Restriction of Moloney murine leukemia virus replication in Moloney murine sarcoma virus-infected cells.

MuSV349 is a TB-cell line which produces infectious MuSV with little or no MuLV detectable by the XC assay. The apparent restriction of MuLV replication in MuSV349 cells was investigated. A replication-competent helper virus, with protein composition nearly identical to that of Mo-MuLV was isolated from the viruses produced by MuSV349 cells. This helper MuLV after it was separated from MuSV and upon infection of TB cells produced viral titer similar to that of Mo-MuLV-infected TB cells indicating that its replication might have been restricted in the MuSV349 cells. To find out whether the suppression of the helper virus replication is due to the genetic peculiarities of the virus or MuSV349 cells, the relative amounts of MuLV and MuSV produced by several distinct clonal MuSV isolates (derived from a common progenitor) upon superinfection with Mo-MuLV were determined. The results of these experiments showed that while both SV7 and SV15F on coinfection with Mo-MuLV produced MuSV in excess over MuLV; and ts110 and tsSV13 on coinfection with Mo-MuLV produced MuLV in excess over MuSV. Since the same Mo-MuLV is used in these experiments and since upon transfer to a different cell, SV7, SV15F, and ts110 retain the property to restrict or not restrict MuLV replication it appears that the above property is determined by the genetics of the MuSV.

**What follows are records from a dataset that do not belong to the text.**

AGORA2 Escherichia coli KTE6: Methionine and cysteine metabolism
Organism: Escherichia coli KTE6
30 reactions and 42 genes.

- L-homoserine + Succinyl-CoA -> CoA + O-Succinyl-L-homoserine in the cytosol. homoserine O-succinyltransferase (EC 2.3.1.46), encoded by 1169327.3.1790.peg. MetaNetX MNXR3051.
- L-cysteine + O-Succinyl-L-homoserine <-> L-cystathionine + H+ + Succinate in the cytosol. O-succinylhomoserine lyase reversible (EC 4.2.99.9), encoded by WCG_RS16355 or WP_000197203.1. MetaNetX MNXR15065.
- L-cystathionine + H2O -> L-homocysteine + Ammonium + Pyruvate in the cytosol. cystathionine b-lyase (EC 4.4.1.8), encoded by 1169327.3.678_18.peg. MetaNetX MNXR93712.
- S-Adenosyl-L-homocysteine + H2O <-> Adenosine + L-homocysteine in the cytosol. Adenosylhomocysteinase (EC 3.3.1.1), encoded by WP_000997105.1 or WCG_RS16915. MetaNetX MNXR578.
- L-homocysteine + L-serine -> L-cystathionine + H2O in the cytosol. Cystathionine Beta-Synthase (EC 4.2.1.22), encoded by 1169327.3.4945_5.peg or 1169327.3.4951_5.peg. Rhea 10115; KEGG R01290; MetaNetX MNXR97019.
- 5-Methyltetrahydrofolate + L-homocysteine -> H+ + L-methionine + 5,6,7,8-Tetrahydrofolate in the cytosol. Methionine Synthase (EC 2.1.1.13), encoded by 1169327.3.1796.peg. Rhea 11175; KEGG R00946; MetaNetX MNXR101481.
- ATP + H2O + L-methionine -> S-Adenosyl-L-methionine + phosphate + Diphosphate in the cytosol. Methionine Adenosyltransferase (EC 2.5.1.6), encoded by WCG_RS22145 or WCG_RS26580. Rhea 21083; KEGG R00177; MetaNetX MNXR101407.
- 5 Methyltetrahydropteroyltri L glutamate + S-Adenosyl-L-homocysteine + H+ <-> S-Adenosyl-L-methionine + Tetrahydropteroyltri L glutamate in the cytosol. Methyltransferase (EC 2.1.1.-), encoded by WP_000153956.1 or WCG_RS16975. MetaNetX MNXR29256.
- S-Adenosyl-L-methionine + (S)-Coclaurine <-> S-Adenosyl-L-homocysteine + H+ + (S)-N-Methylcoclaurine in the cytosol. S-adenosyl-L-methionine:(S)-coclaurine-N-methyltransferase, encoded by WP_001286537.1 or WCG_RS05855.
- S-Adenosyl-L-homocysteine + H2O <-> Adenine + S-Ribosyl-L-homocysteine in the cytosol. S-adenosylhomocysteine nucleosidase reversible (EC 3.2.2.9), encoded by WCG_RS13040 and WCG_RS13040. MetaNetX MNXR579.
- S-Ribosyl-L-homocysteine -> 4,5-dihydroxy-2,3-pentanedione + L-homocysteine in the cytosol. S-ribosylhomocysteine cleavage enzyme (EC 4.4.1.21), encoded by WCG_RS23480 or WP_001130208.1. MetaNetX MNXR4623.
- 5 Methyltetrahydropteroyltri L glutamate + L-homocysteine -> L-methionine + Tetrahydropteroyltri L glutamate in the cytosol. 5 methyltetrahydropteroyltriglutamate homocysteine S methyltransferase (EC 2.1.1.14), encoded by 1169327.3.1593_18.peg. MetaNetX MNXR7613.
- H2O + L-methionine -> 2-Oxobutanoate + Methanethiol + Ammonium in the cytosol. methionine g lyase (EC 4.4.1.11), encoded by WCG_RS03820. MetaNetX MNXR83302.
- H2O + O-Succinyl-L-homoserine <-> 2-Oxobutanoate + H+ + Ammonium + Succinate in the cytosol. O-succinylhomoserine lyase (elimination), reversible (EC 4.2.99.9), encoded by WCG_RS16355 or WP_000197203.1. MetaNetX MNXR84197.
- L-methionine <-> 2-Aminobut-2-enoate + Methanethiol in the cytosol. L-methionine methanethiol-lyase, encoded by WCG_RS03820.
- L-Methionine Sulfoxide + Reduced thioredoxin <-> H2O + L-methionine + Oxidized thioredoxin in the cytosol. L-methionine-S-oxide reductase, reversible (EC 1.8.4.13, 1.8.4.14), encoded by WCG_RS14750. MetaNetX MNXR83306.
- O-Acetyl-L-serine + Reduced thioredoxin + thiosulfate(2-) <-> Acetate + L-cysteine + H+ + Sulfite + Oxidized thioredoxin in the cytosol. cysteine synthase (Thiosulfate) (EC 2.5.1.47), encoded by WCG_RS00975. MetaNetX MNXR82091.
- L-cysteine + H2O -> Hydrogen sulfide + Ammonium + Pyruvate in the cytosol. Cysteine Desulfhydrase (EC 4.4.1.1), encoded by WCG_RS21340. MetaNetX MNXR82085.
- O-Acetyl-L-serine + Hydrogen sulfide -> Acetate + L-cysteine + H+ in the cytosol. cysteine synthase (EC 2.5.1.47), encoded by 1169327.3.4945_5.peg or 1169327.3.4951_5.peg. MetaNetX MNXR30965.
- 2-Oxoglutarate + L-cysteine <-> L-glutamate + 3-mercaptopyruvate in the cytosol. Cysteine Transaminase (EC 2.6.1.1, 2.6.1.3), encoded by WP_000612067.1. KEGG R00896; MetaNetX MNXR96990.
- 2-keto-4-methylthiobutyrate + L-glutamate -> 2-Oxoglutarate + L-methionine in the cytosol. 2-keto-4-methylthiobutyrate transamination (EC 2.6.1.5, 2.6.1.57), encoded by WCG_RS11010. KEGG R07396; MetaNetX MNXR95923.
- 3-mercaptopyruvate + Sulfite -> Pyruvate + thiosulfate(2-) in the cytosol. 3-Mercaptopyruvate:Cyanide Sulfurtransferase (EC 2.8.1.2), encoded by WP_000951213.1 or WCG_RS10165. Rhea 21743; KEGG R03105.
- 3-Sulfolactate <-> H+ + Pyruvate + Sulfite in the cytosol. 3-sulfolactate bisulfite-lyase, encoded by WP_001237802.1 or WCG_RS05380.
- 3-Mercaptolactate + NAD+ <-> H+ + 3-mercaptopyruvate + NADH in the cytosol. 3-Mercaptolactate:NAD+ Oxidoreductase (EC 1.1.1.27), encoded by WCG_RS18340. MetaNetX MNXR69411.
- hydrogen cyanide + 3-mercaptopyruvate -> H+ + Pyruvate + thiocyanate in the cytosol. 3-Mercaptopyruvate Sulfurtransferase (EC 2.8.1.2), encoded by WCG_RS10165 or WP_000951213.1. KEGG R03106; MetaNetX MNXR101422.
- O-Acetyl-L-homoserine + L-cysteine -> Acetate + L-cystathionine + H+ in the cytosol. O-Acetyl-L-homoserine succinate-lyase (adding cysteine) (EC 2.5.1.48), encoded by 1169327.3.1721.peg. MetaNetX MNXR79604.
- 3 S-Adenosyl-L-methionine <-> 3 5-Methylthioadenosine + 4 H+ + Nicotianamine in the cytosol. S-adenosyl-L-methionine:S-adenosyl-L-methionine 3-amino-3-carboxypropyltransferase, encoded by WCG_RS00975.
- Phosphoadenosine phosphosulfate + Reduced thioredoxin -> 2 H+ + adenosine 3,5-bismonophosphate(4-) + Sulfite + Oxidized thioredoxin in the cytosol. RE3009C, encoded by (WCG_RS23125 and unknown gene) or (WP_000534666.1 or WP_000213028.1 or WP_000526467.1). MetaNetX MNXR83571.
- Acetyl-CoA + L-serine -> O-Acetyl-L-serine + CoA in the cytosol. Serine acetyltransferase (EC 2.3.1.30), encoded by 1169327.3.1309_1.peg or 1169327.3.2590_4.peg. MetaNetX MNXR4808.
- L-serine -> Ammonium + Pyruvate in the cytosol. L-Serine Ammonia-Lyase Ec:4.3.1.17, encoded by WP_000624295.1 or WP_000622122.1 or ((WCG_RS22935 or WCG_RS20770 or WCG_RS04615) and (WCG_RS04615 or WCG_RS20770 or WCG_RS22935)). MetaNetX MNXR84190.

Genes: WP_000153956.1, WCG_RS16975, WP_000997105.1, WCG_RS16915, WCG_RS13040, WP_001286537.1, WCG_RS05855, WCG_RS00975, WCG_RS21340, 1169327.3.4945_5.peg, 1169327.3.4951_5.peg, WP_000612067.1, 1169327.3.678_18.peg, WP_000951213.1, WCG_RS10165, 1169327.3.1790.peg, WCG_RS18340, WCG_RS22145, WCG_RS26580, 1169327.3.1721.peg, WCG_RS03820, 1169327.3.1796.peg, WCG_RS14750, 1169327.3.1593_18.peg, WCG_RS23125, WP_000534666.1, WP_000213028.1, WP_000526467.1, WCG_RS23480, WP_001130208.1, 1169327.3.1309_1.peg, 1169327.3.2590_4.peg, WCG_RS16355, WP_000197203.1, WP_001237802.1, WCG_RS05380, WCG_RS11010, WP_000624295.1, WP_000622122.1, WCG_RS22935, WCG_RS20770, WCG_RS04615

A group of temperature-sensitive mutants of Moloney leukemia virus which is defective in cleavage of env precursor polypeptide in infected cells also induces hind-limb paralysis in newborn CFW/D mice.

A group of temperature sensitive mutants of Moloney murine leukemia virus (MoMuLV) designated as ts1, ts7, and ts11 rapidly and invariably induce hind-limb paralysis ranging from 28 to 52 days postinjection of neonatal CFW/D mice. These temperature-sensitive mutants are defective in the processing of the precursor of the env protein, gPr80env in infected cells, resulting in the accumulation of gPr80env in the infected cell and production of virions with reduced amounts of gp70, p15E, and p12E when compared to that of the wild-type virion. In contrast, two nonparalytogenic ts mutants, ts3 and ts10, like the wild-type virus, show normal processing of gPr80env in infected cells and production of virions with a similar amount of env proteins to that of the wild-type virion.